--- Work to be completed ---
Search through the entries for the word "synthase" and copy every line that has it.

Data supplied section start

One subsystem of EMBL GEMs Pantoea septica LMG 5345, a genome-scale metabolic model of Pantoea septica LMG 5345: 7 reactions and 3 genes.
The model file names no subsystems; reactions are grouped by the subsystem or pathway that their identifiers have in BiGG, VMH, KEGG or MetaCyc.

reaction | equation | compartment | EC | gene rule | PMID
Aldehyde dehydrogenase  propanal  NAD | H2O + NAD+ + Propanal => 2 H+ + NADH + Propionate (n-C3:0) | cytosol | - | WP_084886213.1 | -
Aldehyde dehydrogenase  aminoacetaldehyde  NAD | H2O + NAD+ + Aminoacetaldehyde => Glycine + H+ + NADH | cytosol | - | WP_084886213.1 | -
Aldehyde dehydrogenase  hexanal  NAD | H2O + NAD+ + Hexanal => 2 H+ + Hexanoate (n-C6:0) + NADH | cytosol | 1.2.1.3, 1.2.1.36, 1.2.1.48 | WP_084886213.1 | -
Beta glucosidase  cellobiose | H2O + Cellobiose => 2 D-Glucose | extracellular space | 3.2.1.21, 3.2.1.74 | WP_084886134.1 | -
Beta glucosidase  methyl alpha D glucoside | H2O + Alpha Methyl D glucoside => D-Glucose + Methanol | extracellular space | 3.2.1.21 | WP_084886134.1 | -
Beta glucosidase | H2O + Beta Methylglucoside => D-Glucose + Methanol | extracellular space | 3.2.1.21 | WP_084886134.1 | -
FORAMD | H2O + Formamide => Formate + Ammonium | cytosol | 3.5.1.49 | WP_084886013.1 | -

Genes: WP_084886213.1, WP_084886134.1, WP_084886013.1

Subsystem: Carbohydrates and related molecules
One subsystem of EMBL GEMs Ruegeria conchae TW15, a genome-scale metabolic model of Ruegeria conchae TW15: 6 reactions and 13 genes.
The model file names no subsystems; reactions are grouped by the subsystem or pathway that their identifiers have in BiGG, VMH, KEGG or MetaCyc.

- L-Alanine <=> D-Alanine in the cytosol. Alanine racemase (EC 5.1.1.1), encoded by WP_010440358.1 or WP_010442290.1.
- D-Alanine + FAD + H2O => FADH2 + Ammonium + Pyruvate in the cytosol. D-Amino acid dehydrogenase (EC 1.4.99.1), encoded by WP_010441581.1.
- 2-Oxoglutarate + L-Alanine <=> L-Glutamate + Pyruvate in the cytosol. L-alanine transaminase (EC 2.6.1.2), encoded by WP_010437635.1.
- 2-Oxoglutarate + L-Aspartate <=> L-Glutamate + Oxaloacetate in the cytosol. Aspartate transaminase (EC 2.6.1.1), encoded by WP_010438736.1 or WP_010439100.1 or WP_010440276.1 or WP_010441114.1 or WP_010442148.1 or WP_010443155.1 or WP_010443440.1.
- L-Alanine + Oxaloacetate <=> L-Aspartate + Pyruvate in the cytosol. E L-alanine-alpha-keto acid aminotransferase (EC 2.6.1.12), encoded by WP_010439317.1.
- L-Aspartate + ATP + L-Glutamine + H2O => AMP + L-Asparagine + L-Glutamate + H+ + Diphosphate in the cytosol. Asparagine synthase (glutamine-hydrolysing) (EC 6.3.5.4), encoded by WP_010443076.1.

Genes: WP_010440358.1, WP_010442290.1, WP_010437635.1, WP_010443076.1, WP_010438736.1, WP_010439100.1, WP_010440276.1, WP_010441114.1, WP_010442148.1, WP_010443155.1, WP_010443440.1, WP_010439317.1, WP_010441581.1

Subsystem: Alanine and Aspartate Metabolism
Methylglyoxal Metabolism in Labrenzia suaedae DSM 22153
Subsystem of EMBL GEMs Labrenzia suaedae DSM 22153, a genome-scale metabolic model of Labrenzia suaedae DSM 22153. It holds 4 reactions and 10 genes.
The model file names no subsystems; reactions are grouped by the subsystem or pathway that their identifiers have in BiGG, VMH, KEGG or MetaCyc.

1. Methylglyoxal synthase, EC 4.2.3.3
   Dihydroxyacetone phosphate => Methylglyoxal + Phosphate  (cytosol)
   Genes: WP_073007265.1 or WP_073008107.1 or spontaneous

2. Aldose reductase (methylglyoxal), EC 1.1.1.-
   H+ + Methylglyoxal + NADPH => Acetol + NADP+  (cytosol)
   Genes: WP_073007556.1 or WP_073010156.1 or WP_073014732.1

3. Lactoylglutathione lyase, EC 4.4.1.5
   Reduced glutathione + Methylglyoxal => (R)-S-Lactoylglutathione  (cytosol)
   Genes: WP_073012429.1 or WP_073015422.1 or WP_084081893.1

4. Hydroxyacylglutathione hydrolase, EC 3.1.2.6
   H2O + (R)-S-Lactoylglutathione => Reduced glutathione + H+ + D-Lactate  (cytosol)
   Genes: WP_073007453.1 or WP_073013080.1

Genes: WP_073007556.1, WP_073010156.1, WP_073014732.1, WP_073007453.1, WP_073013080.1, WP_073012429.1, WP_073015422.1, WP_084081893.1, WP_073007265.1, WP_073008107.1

Data supplied section end

--- Output below ---
- L-Aspartate + ATP + L-Glutamine + H2O => AMP + L-Asparagine + L-Glutamate + H+ + Diphosphate in the cytosol. Asparagine synthase (glutamine-hydrolysing) (EC 6.3.5.4), encoded by WP_010443076.1.
1. Methylglyoxal synthase, EC 4.2.3.3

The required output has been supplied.